That afternoon, I was standing at the counter, pouring myself a glass of milk, when Sapphy appeared, wearing her pajamas and a nubby old pink robe. Her hair had grown back, but it was uneven and short, and she didn't like to comb it because she said it hurt her head. She always looked like she'd just woken up, and the only time she ever bothered to get dressed was when my mother took her downtown to see the doctor.

“Is that you, Jamie?” Sapphy said. “Golly, how you've grown. What on earth are you doing here, sweet thing? I wasn't expecting you, was I?”

I was used to this. Sapphy was always surprised to see me when I came home from school each day,
even though my mom and I had been living there with her for months. I opened
The Hobbit,
pulled out the gum wrapper I'd found on the bus, and handed it to her.

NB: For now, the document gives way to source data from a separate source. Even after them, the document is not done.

One subsystem of C_difficile_630 (cumbof/muODE), a genome-scale metabolic model of an organism or community that the file does not name: 6 reactions and 5 genes.

- H2O + NAD → 2 H+ + AMP + Nicotinamide ribonucleotide in the cytosol. NAD+ phosphohydrolase (EC 3.6.1.23, 3.6.1.9), encoded by NC_009089_1_1174 or NC_009089_1_2492 or NC_009089_1_3627. KEGG R00103; MetaNetX MNXR101861.
- ATP + Nicotinamide ribonucleotide ⇌ PPi + NAD in the cytosol. ATP:nicotinamide-nucleotide adenylyltransferase (EC 2.7.7.18), no gene assigned. KEGG R00137; MetaNetX MNXR95841.
- H2O + Nicotinamide ribonucleotide → NH3 + Nicotinate ribonucleotide in the cytosol. Nicotinamide-D-ribonucleotide amidohydrolase (EC 3.5.1.42), encoded by NC_009089_1_1452. KEGG R02322; MetaNetX MNXR101969.
- ATP + Nicotinate ribonucleotide ⇌ PPi + Deamido-NAD in the cytosol. ATP:nicotinamide-nucleotide adenylyltransferase (EC 2.7.7.18), no gene assigned. KEGG R03005; MetaNetX MNXR101978.
- NH3 + ATP + Deamido-NAD → PPi + 2 H+ + NAD + AMP in the cytosol. deamido-NAD+:ammonia ligase (AMP-forming) (EC 6.3.1.5), encoded by NC_009089_1_810. KEGG R00189; MetaNetX MNXR101897.
- H2O + Deamido-NAD → 2 H+ + AMP + Nicotinate ribonucleotide in the cytosol. Deamino-NAD+ nucleotidohydrolase (EC 3.6.1.23, 3.6.1.9), encoded by NC_009089_1_1174 or NC_009089_1_2492 or NC_009089_1_3627. KEGG R03004; MetaNetX MNXR97624.

Subsystem: NAD salvage pathway II (PNC IV cycle)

“I brought you something,” I said.

She laughed.

“I used to collect these when I was a little girl, did you know that?” she said, taking the wrapper from me and holding it up to admire it as if it were something special.

“He knows about your wrappers,” said Marge, coming into the room with a gossip magazine in one hand and one of my mother's diet colas in the other. “We
all
know about your wrappers.”

Marge was the home nursing aide. She came every morning before I left for school to watch over Sapphy while my mother was sleeping, and she stayed until five, except on the weekends. Marge never came right out and said it, but I don't think she liked any of us very much, especially not Sapphy. The insurance company paid for her to come, and we needed the help, but I hated the way she treated Sapphy. I wished the insurance company would pay for me to stay home from school and take care of her instead.

“I'm sorry. Do I know you?” Sapphy asked, looking at Marge as though she'd never in her life laid eyes on her before.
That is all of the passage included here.